▶ [DESCRIPTION OF THE TASK] Retype only the stretch of lines that starts with the line containing "- hsa-miR-6891-3p" and ends with the last line of the records, both included, exactly.

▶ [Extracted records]
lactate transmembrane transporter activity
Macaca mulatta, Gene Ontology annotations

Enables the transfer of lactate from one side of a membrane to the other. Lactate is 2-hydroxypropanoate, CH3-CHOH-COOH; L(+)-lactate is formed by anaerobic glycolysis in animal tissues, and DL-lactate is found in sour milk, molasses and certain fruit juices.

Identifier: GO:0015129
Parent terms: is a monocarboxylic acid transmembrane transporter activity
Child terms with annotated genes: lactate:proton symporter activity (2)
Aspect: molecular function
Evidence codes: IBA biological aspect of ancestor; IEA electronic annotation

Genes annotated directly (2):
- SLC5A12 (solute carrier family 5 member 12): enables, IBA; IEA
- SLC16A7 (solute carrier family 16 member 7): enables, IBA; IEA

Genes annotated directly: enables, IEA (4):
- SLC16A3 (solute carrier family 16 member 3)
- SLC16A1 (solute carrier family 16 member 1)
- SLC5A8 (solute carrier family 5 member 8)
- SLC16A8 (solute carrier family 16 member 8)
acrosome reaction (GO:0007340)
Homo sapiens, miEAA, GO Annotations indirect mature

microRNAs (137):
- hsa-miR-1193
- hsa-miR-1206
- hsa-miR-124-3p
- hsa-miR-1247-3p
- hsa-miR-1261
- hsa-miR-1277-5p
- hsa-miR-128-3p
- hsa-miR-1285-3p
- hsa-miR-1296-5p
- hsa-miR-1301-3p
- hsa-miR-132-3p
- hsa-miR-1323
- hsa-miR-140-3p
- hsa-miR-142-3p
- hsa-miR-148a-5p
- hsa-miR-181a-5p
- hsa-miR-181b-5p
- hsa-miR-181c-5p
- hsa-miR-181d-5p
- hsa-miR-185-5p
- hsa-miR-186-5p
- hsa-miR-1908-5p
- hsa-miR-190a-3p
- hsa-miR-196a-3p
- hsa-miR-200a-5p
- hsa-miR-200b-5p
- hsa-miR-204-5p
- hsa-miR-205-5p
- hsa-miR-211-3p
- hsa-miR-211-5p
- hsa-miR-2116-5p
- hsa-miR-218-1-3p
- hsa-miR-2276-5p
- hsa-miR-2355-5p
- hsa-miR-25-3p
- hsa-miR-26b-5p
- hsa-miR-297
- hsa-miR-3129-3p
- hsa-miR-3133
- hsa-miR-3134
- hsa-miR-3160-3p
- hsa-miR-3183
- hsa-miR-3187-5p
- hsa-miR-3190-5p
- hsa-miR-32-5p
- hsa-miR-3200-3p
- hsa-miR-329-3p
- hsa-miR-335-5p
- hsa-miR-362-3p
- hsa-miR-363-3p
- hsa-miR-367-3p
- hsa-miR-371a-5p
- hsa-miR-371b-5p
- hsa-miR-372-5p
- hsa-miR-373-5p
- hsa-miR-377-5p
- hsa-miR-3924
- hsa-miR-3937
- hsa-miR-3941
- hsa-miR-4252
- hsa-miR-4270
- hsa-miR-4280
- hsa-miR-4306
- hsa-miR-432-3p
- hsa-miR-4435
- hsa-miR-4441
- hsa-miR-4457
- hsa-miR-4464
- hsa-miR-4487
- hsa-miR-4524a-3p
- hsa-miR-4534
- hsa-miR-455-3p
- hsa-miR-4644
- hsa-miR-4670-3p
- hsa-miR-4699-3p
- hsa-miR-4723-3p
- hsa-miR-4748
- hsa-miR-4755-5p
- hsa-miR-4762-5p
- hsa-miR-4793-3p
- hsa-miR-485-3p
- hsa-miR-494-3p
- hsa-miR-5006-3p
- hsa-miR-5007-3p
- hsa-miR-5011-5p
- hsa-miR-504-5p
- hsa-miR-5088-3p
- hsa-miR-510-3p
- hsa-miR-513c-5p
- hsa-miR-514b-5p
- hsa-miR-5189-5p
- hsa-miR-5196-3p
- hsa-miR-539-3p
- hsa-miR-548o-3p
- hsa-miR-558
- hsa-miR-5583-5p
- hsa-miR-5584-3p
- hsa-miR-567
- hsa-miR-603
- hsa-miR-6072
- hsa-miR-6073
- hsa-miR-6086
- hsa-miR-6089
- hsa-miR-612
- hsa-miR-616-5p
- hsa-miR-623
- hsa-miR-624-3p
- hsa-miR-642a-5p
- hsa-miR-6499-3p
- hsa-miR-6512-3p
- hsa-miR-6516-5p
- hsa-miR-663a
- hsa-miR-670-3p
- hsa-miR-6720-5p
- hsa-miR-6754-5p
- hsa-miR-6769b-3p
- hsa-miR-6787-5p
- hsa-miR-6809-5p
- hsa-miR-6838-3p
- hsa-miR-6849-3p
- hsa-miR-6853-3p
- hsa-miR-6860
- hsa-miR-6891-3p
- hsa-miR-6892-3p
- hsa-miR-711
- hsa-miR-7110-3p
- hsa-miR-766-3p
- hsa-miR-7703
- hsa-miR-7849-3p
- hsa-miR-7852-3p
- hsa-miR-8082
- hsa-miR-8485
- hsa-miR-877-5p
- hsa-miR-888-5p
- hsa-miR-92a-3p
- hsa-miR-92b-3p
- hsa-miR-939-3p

▶ [OUTPUT FOR THIS EXERCISE]
- hsa-miR-6891-3p
- hsa-miR-6892-3p
- hsa-miR-711
- hsa-miR-7110-3p
- hsa-miR-766-3p
- hsa-miR-7703
- hsa-miR-7849-3p
- hsa-miR-7852-3p
- hsa-miR-8082
- hsa-miR-8485
- hsa-miR-877-5p
- hsa-miR-888-5p
- hsa-miR-92a-3p
- hsa-miR-92b-3p
- hsa-miR-939-3p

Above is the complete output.